One subsystem of KBase model GCF_000828915.1, a genome-scale metabolic model of Serpentinimonas maccroryi: 18 reactions and 11 genes.
The model file names no subsystems; reactions are grouped by the subsystem or pathway that their identifiers have in BiGG, VMH, KEGG or MetaCyc.

reaction | equation | compartment | EC | gene rule | PMID
phosphoenolpyruvate:D-arabinose-5-phosphate C-(1-carboxyvinyl)transferase (phosphate-hydrolysing, 2-carboxy-2-oxoethyl-forming) | H2O + Phosphoenolpyruvate + D-Arabinose5-phosphate -> Phosphate + 3-Deoxy-D-manno-octulosonate8-phosphate | cytosol | 2.5.1.55, 4.1.2.16 | SMCB_RS07120 | -
3-Deoxy-D-manno-octulosonate-8-phosphate 8-phosphohydrolase | H2O + 3-Deoxy-D-manno-octulosonate8-phosphate -> Phosphate + KDO | cytosol | 3.1.3.45 | SMCB_RS09010 | -
CTP:3-deoxy-D-manno-octulosonate cytidylyltransferase | CTP + KDO -> PPi + H+ + CMP-KDO | cytosol | 2.7.7.38 | SMCB_RS05050 | -
CMP-3-deoxy-D-manno-oct-2-ulosonate:(KDO)-lipid IVA 3-deoxy-D-manno-oct-2-ulosonate transferase | CMP-KDO + KDO-lipid IV(A) -> CMP + H+ + kdo2-lipid iva | cytosol | 2.4.99.13 | - | -
Endotoxin Synthesis (lauroyl transferase) | kdo2-lipid iva + Dodecanoyl-ACP -> Lauroyl-KDO2-lipid IV(A) + ACP | cytosol | 2.3.1.-, 2.3.1.241 | SMCB_RS11035 and SMCB_RS09410 | -
Endotoxin Synthesis (myristoyl transferase) | Lauroyl-KDO2-lipid IV(A) + Myristoyl-ACP -> kdo2-lipid a + ACP | cytosol | 2.3.1.- | - | -
CMP-3-deoxy-D-manno-oct-2-ulosonate:lipid IVA 3-deoxy-D-manno-oct-2-ulosonate transferase | CMP-KDO + Lipid IV(A) -> CMP + H+ + KDO-lipid IV(A) | cytosol | 2.4.99.12 | - | -
(R)-3-Hydroxytetradecanoly-[acyl-carrier-protein]:UDP-N-acetyl-glucosamine 3-O-(3-hydroxytetradecanoyl)transferase | UDP-N-acetylglucosamine + H+ + HMA -> UDP-3-O-(beta-hydroxymyristoyl)-N-acetylglucosamine + ACP | cytosol | 2.3.1.129 | SMCB_RS06560 | -
UDP-3-O-[(3R)-3-hydroxymyristoyl]-N-acetylglucosamine amidohydrolase | H2O + UDP-3-O-(beta-hydroxymyristoyl)-N-acetylglucosamine <-> Acetate + UDP-3-O-(beta-hydroxymyristoyl)-D-glucosamine | cytosol | 3.5.1.108 | SMCB_RS10025 | -
(3R)-3-hydroxymyristoyl-[acyl-carrier protein]:UDP-3-O-[(3R)-3-hydroxymyristoyl]-alpha-D-glucosamine N-acetyltransferase | UDP-3-O-(beta-hydroxymyristoyl)-D-glucosamine + HMA -> UDP-2,3-bis(3-hydroxytetradecanoyl)glucosamine + ACP | cytosol | 2.3.1.191 | SMCB_RS06570 | -
UDP-2,3-bis(3-hydroxytetradecanoyl)glucosamine:2,3-bis-(3-hydroxytetradecanoyl)-alpha-D-glucosaminyl-1-phosphate 2,3-bis(3-hydroxytetradecanoyl)-glucosaminyltransferase | UDP-2,3-bis(3-hydroxytetradecanoyl)glucosamine + Lipid X <-> UDP + Lipid A disaccharide | cytosol | 2.4.1.182 | SMCB_RS06545 | -
ATP:2,3,2',3'-tetrakis(3-hydroxytetradecanoyl)-D-glucosaminyl-beta-D-1,6-glucosaminyl-alpha-phosphate 4-O'-phosphotransferase | ATP + Lipid A disaccharide <-> ADP + H+ + Lipid IV(A) | cytosol | 2.7.1.130 | SMCB_RS05040 | -
UDP-2,3-bis[(3R)-3-hydroxymyristoyl]-alpha-D-glucosamine 2,3-bis[(3R)-3-hydroxymyristoyl]-beta-D-glucosaminyl 1-phosphate phosphohydrolase | H2O + UDP-2,3-bis(3-hydroxytetradecanoyl)glucosamine -> 2 H+ + UMP + Lipid X | cytosol | 3.6.1.54 | SMCB_RS05860 | -
D-glycero-beta-D-manno-heptose-7-phosphate aldose-ketose-isomerase | Sedoheptulose7-phosphate -> D-Glycero-D-manno-heptose7-phosphate | cytosol | 5.3.1.28 | - | -
ATP:D-glycero-beta-D-manno-heptose 7-phosphate 1-phosphotransferase | ATP + D-Glycero-D-manno-heptose7-phosphate -> ADP + H+ + D-Glycero-D-manno-heptose1-7-bisphosphate | cytosol | 2.7.1.167 | - | -
D-glycero-beta-D-manno-heptose 1,7-bisphosphate 7-phosphohydrolase | H2O + D-Glycero-D-manno-heptose1-7-bisphosphate -> Phosphate + D-Glycero-D-manno-heptose1-phosphate | cytosol | 3.1.3.82 | - | -
ATP:D-glycero-beta-D-manno-heptose 1-phosphate adenylyltransferase | ATP + D-Glycero-D-manno-heptose1-phosphate -> PPi + ADP-D-glycero-D-manno-heptose | cytosol | 2.7.7.70 | - | -
ADP-D-glycero-D-manno-heptose 6-epimerase | ADP-D-glycero-D-manno-heptose -> ADP-L-glycero-D-manno-heptose | cytosol | 5.1.3.20 | - | -

Subsystem: Lipopolysaccharide biosynthesis
A KEGG organism pathway
Organism: Klebsiella africana (Prokaryotes > Bacteria > Enterobacteria > Klebsiella)

Genes:
- dnaK (LGL98_21345): molecular chaperone DnaK [K04043]
- groL (LGL98_23020): chaperonin GroEL [K04077; EC 5.6.1.7]
- htpG (LGL98_19060): molecular chaperone HtpG [K04079]
- LGL98_09785: gamma-glutamylcyclotransferase [K07232; EC 4.3.2.7]

Name of this pathway: Integrated stress response (ISR) signaling pathway - Klebsiella africana
KEGG pathway kar04156
Class: Cellular Processes > Cell growth and death
One subsystem of Gut microbiome atlas model msp_1823, a genome-scale metabolic model of unclassified Sutterella (metagenomic species pangenome msp_1823): 14 reactions.
The model file names no subsystems; reactions are grouped by the subsystem or pathway that their identifiers have in BiGG, VMH, KEGG or MetaCyc.

1. GTP 7,8-8,9-dihydrolase, EC 3.5.4.16
   H2O + GTP → Formamidopyrimidine nucleoside triphosphate  (cytosol)

2. Formamidopyrimidine nucleoside triphosphate 7,8-8,9-dihydrolase, EC 3.5.4.16
   H2O + Formamidopyrimidine nucleoside triphosphate ⇌ Formate + H+ + 2,5-Diaminopyrimidine nucleoside triphosphate  (cytosol)

3. GTP 7,8-8,9-dihydrolase, EC 3.5.4.16, 6.-.-.-
   2,5-Diaminopyrimidine nucleoside triphosphate ⇌ 2,5-Diamino-6-(5'-triphosphoryl-3',4'-trihydroxy-2'-oxopentyl)- amino-4-oxopyrimidine  (cytosol)

4. 2-Amino-4-hydroxy-6-(erythro-1,2,3-trihydroxypropyl), EC 3.5.4.16
   2,5-Diamino-6-(5'-triphosphoryl-3',4'-trihydroxy-2'-oxopentyl)- amino-4-oxopyrimidine → H2O + 7,8-Dihydroneopterin 3'-triphosphate  (cytosol)

5. 2-Amino-4-hydroxy-6-(erythro-1,2,3-trihydroxypropyl), EC 4.2.3.12
   7,8-Dihydroneopterin 3'-triphosphate ⇌ H+ + Triphosphate + 6-Pyruvoyltetrahydropterin  (cytosol)

6. 2-Amino-4-hydroxy-6-(erythro-1,2,3-trihydroxypropyl), EC 3.1.3.1
   3 H2O + 7,8-Dihydroneopterin 3'-triphosphate → 3 Phosphate + 3 H+ + Dihydroneopterin  (cytosol)

7. 2-Amino-4-hydroxy-6-(D-erythro-1,2,3-trihydroxypropyl)-7,8-, EC 4.1.2.25
   Dihydroneopterin ⇌ Glycolaldehyde + 6-hydroxymethyl dihydropterin  (cytosol)

8. 2-Amino-4-hydroxy-6-hydroxymethyl-7,8-dihydropteridine:4-, EC 2.5.1.15
   ABEE + 6-hydroxymethyl dihydropterin → H2O + Dihydropteroate  (cytosol)

9. 7,8-dihydropteroate:L-glutamate ligase (ADP-forming), EC 6.3.2.12, 6.3.2.17
   ATP + L-Glutamate + Dihydropteroate → ADP + Phosphate + H+ + Dihydrofolate  (cytosol)

10. ATP:2-amino-4-hydroxy-6-hydroxymethyl-7,8-dihydropteridine, EC 2.7.6.3
   ATP + 6-hydroxymethyl dihydropterin → AMP + 2-Amino-4-hydroxy-6-hydroxymethyl-7-8-dihydropteridinediphosphate  (cytosol)

11. 2-Amino-4-hydroxy-6-hydroxymethyl-7,8-dihydropteridine-, EC 2.5.1.15
   ABEE + 2-Amino-4-hydroxy-6-hydroxymethyl-7-8-dihydropteridinediphosphate → PPi + Dihydropteroate  (cytosol)

12. Tetrahydrofolate:L-glutamate gamma-ligase (ADP-forming), EC 6.3.2.17
   ATP + L-Glutamate + Tetrahydrofolate → ADP + Phosphate + H+ + THF-L-glutamate  (cytosol)

13. NADH:6,7-dihydropteridine oxidoreductase, EC 1.5.1.34
   NADH + H+ + Dihydrobiopterin → NAD + Tetrahydrobiopterin  (cytosol)

14. NADPH:6,7-dihydropteridine oxidoreductase, EC 1.5.1.34
   NADPH + H+ + Dihydrobiopterin → NADP + Tetrahydrobiopterin  (cytosol)

Subsystem: Folate biosynthesis
Target: Ccdc117
Organism: Mus musculus (translated from human by orthology)
Identifier: Q6PB51
Protein name: Coiled-coil domain-containing protein 117

Regulation collected from pathway and interaction resources:
Ar (Androgen receptor) regulates transcription of Ccdc117 [HTRIdb; PMID 20610535]
Binding partners, no direction known: Hsp90aa1 [HINT, IntAct, Lit-BM-17; PMID 33961781, 25036637, 19875381]; Stip1 [HINT, IntAct, Lit-BM-17; PMID 33961781, 35271311, 25036637, 26186194]
2817477.3 (emmamglass/ProbioticsAndWomensHealth): Aminobenzoate degradation
Organism: Bacillus paramobilis
6 reactions and 15 genes.
The model file names no subsystems; reactions are grouped by the subsystem or pathway that their identifiers have in BiGG, VMH, KEGG or MetaCyc.

reaction | equation | compartment | EC | gene rule | PMID
rxn07479_c: (S)-2-Hydroxy-2-Phenylacetate:Acceptor 2-Oxidoreductase | (S)-Mandelate + FMN ⇌ FMNH2 + Benzoylformate | cytosol | 1.1.99.31 | bhm:D558_0941 | -
rxn03869_c: Acylamide aminohydrolase | Benzamide + H2O → NH3 + Benzoate | cytosol | 3.5.1.4 | btf:YBT020_09975 or vei:Veis_0353 or bwd:CT694_11220 or fbt:D770_25305 or lagg:B0E33_10030 or bwd:CT694_13670 | -
rxn27618_c: 4-Nitrophenylphosphatase | 4-Nitrophenyl phosphate + H2O ⇌ PNP + Phosphate | cytosol | 3.1.3.1, 3.1.3.2, 3.1.3.41 | bcg:BCG9842_B0137 or hbo:Hbor_33150 or clj:CLJU_c33070 | -
rxn07541_c: rxn07541 | o-Nitrobenzoate + 2 NADPH + 2 H+ ⇌ o-Hydroxylaminobenzoate + H2O + 2 NADP | cytosol | 1.7.1.- | ag:BAF56676 | -
rxn07623_c: 3-hydroxy-5-oxohexanoyl-CoA:acetate CoA-transferase | 3-Hydroxy-5-oxohexanoate + Acetyl-CoA ⇌ 3-Hydroxy-5-oxohexanoyl-CoA + Acetate | cytosol | 2.8.3.-, 2.8.3.8 | btf:YBT020_11740 or btc:CT43_CH2212 | -
rxn03969_c: vanillin:NAD oxidoreductase | Vanillin + H2O + NAD ⇌ Vanillate + NADH + 2 H+ | cytosol | 1.2.1.67 | pstg:E8M01_18255 or phr:C6569_00880 | -

Genes: bhm:D558_0941, btf:YBT020_09975, vei:Veis_0353, bwd:CT694_11220, fbt:D770_25305, lagg:B0E33_10030, bwd:CT694_13670, bcg:BCG9842_B0137, hbo:Hbor_33150, clj:CLJU_c33070, ag:BAF56676, btf:YBT020_11740, btc:CT43_CH2212, pstg:E8M01_18255, phr:C6569_00880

### Your assignment
Transcribe the lines above between the line holding "Ar (Androgen receptor)" and the line holding "6 reactions and 15 genes.", inclusive, exactly as they stand and with nothing added.

### Answer
Ar (Androgen receptor) regulates transcription of Ccdc117 [HTRIdb; PMID 20610535]
Binding partners, no direction known: Hsp90aa1 [HINT, IntAct, Lit-BM-17; PMID 33961781, 25036637, 19875381]; Stip1 [HINT, IntAct, Lit-BM-17; PMID 33961781, 35271311, 25036637, 26186194]
2817477.3 (emmamglass/ProbioticsAndWomensHealth): Aminobenzoate degradation
Organism: Bacillus paramobilis
6 reactions and 15 genes.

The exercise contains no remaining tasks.